▶ _What the task requires_: Exactly the lines from the opening of the data through the line containing "- KCNK13 (potassium" should be reproduced, please, with nothing added.

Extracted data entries
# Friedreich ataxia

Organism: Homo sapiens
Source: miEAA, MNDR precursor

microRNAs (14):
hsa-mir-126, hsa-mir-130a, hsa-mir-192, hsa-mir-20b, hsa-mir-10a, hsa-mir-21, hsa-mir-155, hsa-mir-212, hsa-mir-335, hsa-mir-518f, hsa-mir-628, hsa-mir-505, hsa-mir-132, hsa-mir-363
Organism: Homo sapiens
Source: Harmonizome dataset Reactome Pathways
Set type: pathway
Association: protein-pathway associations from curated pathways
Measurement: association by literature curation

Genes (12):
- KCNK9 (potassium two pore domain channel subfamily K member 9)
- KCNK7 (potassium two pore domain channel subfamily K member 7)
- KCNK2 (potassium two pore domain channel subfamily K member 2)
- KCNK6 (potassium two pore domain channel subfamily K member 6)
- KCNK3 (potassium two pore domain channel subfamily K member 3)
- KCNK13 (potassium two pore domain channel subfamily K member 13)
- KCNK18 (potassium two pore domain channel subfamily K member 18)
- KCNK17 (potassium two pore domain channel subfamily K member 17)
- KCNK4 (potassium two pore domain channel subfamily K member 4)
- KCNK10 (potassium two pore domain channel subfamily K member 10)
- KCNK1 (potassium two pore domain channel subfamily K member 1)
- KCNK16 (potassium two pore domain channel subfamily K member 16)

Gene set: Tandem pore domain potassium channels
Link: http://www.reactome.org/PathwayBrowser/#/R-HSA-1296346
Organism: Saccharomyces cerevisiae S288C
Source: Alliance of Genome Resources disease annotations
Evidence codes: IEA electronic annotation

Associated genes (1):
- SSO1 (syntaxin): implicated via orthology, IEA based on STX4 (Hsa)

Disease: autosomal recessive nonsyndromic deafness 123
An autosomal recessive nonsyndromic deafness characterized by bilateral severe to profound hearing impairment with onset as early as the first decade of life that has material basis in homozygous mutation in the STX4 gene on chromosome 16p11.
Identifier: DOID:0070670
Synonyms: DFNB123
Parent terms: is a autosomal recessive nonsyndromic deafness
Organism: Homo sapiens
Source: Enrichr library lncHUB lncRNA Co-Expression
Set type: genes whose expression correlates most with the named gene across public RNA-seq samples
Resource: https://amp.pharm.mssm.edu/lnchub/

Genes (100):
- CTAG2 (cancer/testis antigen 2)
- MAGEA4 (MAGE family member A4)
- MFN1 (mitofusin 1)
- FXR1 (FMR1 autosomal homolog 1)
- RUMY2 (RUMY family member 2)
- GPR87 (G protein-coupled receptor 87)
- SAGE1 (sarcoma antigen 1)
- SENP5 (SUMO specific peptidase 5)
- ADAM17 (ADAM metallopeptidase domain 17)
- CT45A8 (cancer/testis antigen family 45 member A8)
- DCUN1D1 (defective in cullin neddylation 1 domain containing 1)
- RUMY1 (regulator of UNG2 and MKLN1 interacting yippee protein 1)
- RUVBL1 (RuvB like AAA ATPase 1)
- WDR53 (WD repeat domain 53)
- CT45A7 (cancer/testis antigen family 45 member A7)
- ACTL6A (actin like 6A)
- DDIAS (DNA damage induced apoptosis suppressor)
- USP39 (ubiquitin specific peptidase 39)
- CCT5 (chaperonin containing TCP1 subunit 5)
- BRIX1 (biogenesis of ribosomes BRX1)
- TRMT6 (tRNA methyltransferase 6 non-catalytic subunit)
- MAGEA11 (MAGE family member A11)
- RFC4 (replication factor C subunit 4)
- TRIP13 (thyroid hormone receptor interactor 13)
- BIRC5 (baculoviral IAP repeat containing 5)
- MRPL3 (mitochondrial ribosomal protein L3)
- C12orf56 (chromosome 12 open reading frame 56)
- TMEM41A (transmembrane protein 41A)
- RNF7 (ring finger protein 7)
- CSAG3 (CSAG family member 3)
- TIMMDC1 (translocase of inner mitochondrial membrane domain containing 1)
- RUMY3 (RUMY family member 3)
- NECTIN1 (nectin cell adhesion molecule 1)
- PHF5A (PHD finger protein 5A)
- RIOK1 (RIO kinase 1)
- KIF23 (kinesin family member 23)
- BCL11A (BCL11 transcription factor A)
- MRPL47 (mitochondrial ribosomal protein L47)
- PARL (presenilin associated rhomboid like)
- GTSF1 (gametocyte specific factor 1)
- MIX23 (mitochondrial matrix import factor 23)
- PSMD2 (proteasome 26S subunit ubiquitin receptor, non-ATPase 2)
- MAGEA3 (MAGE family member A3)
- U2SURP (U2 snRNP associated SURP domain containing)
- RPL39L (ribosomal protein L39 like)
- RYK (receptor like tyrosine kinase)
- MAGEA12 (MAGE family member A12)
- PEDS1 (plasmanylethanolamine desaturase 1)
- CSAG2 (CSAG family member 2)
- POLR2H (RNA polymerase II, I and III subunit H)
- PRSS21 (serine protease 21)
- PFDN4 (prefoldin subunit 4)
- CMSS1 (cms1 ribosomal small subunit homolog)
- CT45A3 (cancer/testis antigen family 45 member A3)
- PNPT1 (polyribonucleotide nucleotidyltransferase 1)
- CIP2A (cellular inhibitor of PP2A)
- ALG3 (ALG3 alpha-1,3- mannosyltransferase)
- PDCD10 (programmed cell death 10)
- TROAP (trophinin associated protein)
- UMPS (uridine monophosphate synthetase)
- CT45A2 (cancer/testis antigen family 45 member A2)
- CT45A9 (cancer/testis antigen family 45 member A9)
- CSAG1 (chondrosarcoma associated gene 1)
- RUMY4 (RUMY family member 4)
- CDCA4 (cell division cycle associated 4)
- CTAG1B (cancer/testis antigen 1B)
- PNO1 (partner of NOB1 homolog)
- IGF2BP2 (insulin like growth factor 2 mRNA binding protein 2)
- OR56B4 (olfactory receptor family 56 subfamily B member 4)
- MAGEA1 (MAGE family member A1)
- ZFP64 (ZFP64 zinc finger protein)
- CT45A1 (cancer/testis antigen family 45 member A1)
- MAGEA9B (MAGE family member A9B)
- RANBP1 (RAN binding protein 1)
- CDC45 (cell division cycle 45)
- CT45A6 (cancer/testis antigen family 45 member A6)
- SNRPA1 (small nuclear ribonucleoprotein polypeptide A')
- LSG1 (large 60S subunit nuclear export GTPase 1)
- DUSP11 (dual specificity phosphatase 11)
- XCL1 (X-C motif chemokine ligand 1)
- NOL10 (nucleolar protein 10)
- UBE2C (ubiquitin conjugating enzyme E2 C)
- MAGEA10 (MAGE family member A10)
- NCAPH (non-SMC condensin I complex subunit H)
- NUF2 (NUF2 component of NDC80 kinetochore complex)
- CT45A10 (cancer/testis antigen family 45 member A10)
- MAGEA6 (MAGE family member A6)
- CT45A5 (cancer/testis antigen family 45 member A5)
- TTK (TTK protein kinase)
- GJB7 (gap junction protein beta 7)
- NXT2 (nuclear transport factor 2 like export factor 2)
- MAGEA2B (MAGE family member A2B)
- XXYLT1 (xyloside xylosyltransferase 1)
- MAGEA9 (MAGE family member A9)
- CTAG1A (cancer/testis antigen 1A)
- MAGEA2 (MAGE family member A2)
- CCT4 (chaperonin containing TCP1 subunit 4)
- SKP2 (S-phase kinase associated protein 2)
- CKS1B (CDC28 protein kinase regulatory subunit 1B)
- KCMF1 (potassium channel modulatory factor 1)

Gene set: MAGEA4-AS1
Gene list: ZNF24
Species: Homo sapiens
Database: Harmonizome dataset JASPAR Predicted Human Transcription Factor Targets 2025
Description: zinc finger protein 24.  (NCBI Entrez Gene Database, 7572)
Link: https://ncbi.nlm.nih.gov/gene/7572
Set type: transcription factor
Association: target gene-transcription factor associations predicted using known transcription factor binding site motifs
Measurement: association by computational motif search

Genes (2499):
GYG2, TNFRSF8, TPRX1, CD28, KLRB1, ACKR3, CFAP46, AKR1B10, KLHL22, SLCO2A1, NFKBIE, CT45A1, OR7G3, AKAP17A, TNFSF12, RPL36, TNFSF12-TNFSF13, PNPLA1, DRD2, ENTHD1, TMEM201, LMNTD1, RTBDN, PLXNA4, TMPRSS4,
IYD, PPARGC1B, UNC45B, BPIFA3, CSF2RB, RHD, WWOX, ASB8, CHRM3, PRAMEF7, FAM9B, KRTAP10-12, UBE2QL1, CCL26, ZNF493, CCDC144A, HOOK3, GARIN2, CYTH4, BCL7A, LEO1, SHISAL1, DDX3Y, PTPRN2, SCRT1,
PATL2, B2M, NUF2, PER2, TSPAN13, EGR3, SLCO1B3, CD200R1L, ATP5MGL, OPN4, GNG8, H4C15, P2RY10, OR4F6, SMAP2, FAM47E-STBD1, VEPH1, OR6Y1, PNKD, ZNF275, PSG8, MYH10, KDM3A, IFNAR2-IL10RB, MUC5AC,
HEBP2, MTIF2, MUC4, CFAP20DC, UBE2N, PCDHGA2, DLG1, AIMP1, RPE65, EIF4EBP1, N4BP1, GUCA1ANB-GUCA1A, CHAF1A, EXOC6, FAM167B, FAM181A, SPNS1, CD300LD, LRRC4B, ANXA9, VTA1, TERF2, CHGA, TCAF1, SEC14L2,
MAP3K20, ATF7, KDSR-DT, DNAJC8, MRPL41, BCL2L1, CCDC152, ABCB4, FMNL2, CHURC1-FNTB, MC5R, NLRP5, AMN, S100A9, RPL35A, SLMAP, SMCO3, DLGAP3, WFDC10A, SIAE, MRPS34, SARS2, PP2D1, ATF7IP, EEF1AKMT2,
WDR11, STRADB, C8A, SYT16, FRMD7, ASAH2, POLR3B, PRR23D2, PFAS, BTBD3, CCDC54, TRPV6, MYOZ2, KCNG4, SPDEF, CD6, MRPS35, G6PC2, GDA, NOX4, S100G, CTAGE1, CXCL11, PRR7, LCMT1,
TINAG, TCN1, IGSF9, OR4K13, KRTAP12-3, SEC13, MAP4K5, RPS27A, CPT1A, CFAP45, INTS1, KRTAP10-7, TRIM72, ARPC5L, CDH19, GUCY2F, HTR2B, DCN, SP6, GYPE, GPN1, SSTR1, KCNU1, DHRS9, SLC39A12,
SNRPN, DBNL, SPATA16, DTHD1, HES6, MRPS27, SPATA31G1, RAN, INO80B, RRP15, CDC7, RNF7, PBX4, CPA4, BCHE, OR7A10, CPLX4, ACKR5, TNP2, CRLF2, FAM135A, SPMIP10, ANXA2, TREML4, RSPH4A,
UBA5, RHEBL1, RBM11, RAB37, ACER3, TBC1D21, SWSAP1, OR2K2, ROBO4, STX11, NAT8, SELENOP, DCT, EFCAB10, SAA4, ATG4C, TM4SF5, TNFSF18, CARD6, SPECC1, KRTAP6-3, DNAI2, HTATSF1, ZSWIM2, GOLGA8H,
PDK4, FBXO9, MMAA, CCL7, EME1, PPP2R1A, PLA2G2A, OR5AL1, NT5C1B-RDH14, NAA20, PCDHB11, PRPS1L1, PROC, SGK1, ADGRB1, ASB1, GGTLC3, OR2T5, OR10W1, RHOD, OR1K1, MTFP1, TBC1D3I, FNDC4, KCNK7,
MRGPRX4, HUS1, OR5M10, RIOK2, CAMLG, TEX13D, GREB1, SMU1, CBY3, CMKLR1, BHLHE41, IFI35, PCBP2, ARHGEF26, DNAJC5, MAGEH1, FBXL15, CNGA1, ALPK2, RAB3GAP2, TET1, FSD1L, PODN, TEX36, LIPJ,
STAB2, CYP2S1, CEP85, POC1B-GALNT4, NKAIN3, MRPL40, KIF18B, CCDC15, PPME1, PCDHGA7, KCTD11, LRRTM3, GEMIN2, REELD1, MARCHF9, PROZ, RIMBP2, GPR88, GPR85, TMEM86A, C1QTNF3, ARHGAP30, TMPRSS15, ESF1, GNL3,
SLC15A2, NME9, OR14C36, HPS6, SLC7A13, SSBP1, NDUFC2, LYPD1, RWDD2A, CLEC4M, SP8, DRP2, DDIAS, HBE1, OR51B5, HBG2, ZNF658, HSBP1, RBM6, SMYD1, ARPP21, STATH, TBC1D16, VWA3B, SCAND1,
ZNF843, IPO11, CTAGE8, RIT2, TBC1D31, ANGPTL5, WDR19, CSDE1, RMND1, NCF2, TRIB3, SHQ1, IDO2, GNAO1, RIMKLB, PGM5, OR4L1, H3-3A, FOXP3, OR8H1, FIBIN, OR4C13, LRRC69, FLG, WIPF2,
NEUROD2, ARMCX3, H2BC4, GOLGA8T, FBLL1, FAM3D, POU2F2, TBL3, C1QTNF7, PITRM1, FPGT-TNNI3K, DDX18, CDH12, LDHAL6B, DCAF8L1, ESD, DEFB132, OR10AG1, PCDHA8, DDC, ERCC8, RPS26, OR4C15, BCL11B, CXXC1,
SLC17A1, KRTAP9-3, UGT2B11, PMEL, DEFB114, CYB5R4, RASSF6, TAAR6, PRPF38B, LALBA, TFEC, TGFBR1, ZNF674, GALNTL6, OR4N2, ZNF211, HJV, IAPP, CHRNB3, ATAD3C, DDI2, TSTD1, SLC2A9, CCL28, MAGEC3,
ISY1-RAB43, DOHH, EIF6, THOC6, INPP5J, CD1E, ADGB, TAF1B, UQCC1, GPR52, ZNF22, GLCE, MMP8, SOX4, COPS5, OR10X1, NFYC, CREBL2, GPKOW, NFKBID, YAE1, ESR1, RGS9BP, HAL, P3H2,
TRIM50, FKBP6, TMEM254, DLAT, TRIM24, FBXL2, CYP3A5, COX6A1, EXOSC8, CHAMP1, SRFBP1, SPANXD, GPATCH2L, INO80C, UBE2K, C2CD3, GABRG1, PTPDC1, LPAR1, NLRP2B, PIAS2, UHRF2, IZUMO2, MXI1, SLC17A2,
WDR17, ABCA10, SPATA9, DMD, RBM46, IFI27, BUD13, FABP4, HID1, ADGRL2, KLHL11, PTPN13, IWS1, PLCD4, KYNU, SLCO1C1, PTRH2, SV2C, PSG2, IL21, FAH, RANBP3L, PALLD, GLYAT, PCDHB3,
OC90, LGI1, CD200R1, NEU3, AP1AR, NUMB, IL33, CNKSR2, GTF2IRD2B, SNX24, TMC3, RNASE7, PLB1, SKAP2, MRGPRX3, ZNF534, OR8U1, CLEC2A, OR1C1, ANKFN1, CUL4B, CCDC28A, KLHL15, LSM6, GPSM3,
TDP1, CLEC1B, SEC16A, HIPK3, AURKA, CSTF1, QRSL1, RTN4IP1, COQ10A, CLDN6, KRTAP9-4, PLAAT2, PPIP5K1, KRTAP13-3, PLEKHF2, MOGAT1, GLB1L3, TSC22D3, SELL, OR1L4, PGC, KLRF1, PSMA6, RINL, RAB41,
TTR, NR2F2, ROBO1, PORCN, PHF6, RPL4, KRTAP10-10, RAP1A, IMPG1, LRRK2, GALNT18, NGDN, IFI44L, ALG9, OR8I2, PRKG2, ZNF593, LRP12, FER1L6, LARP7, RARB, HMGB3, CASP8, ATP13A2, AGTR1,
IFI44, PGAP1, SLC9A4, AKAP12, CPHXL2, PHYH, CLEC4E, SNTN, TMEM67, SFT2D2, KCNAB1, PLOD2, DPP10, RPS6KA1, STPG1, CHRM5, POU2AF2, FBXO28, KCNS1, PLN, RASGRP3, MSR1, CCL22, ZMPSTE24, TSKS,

▶ _Solution to the exercise_:
# Friedreich ataxia

Organism: Homo sapiens
Source: miEAA, MNDR precursor

microRNAs (14):
hsa-mir-126, hsa-mir-130a, hsa-mir-192, hsa-mir-20b, hsa-mir-10a, hsa-mir-21, hsa-mir-155, hsa-mir-212, hsa-mir-335, hsa-mir-518f, hsa-mir-628, hsa-mir-505, hsa-mir-132, hsa-mir-363
Organism: Homo sapiens
Source: Harmonizome dataset Reactome Pathways
Set type: pathway
Association: protein-pathway associations from curated pathways
Measurement: association by literature curation

Genes (12):
- KCNK9 (potassium two pore domain channel subfamily K member 9)
- KCNK7 (potassium two pore domain channel subfamily K member 7)
- KCNK2 (potassium two pore domain channel subfamily K member 2)
- KCNK6 (potassium two pore domain channel subfamily K member 6)
- KCNK3 (potassium two pore domain channel subfamily K member 3)
- KCNK13 (potassium two pore domain channel subfamily K member 13)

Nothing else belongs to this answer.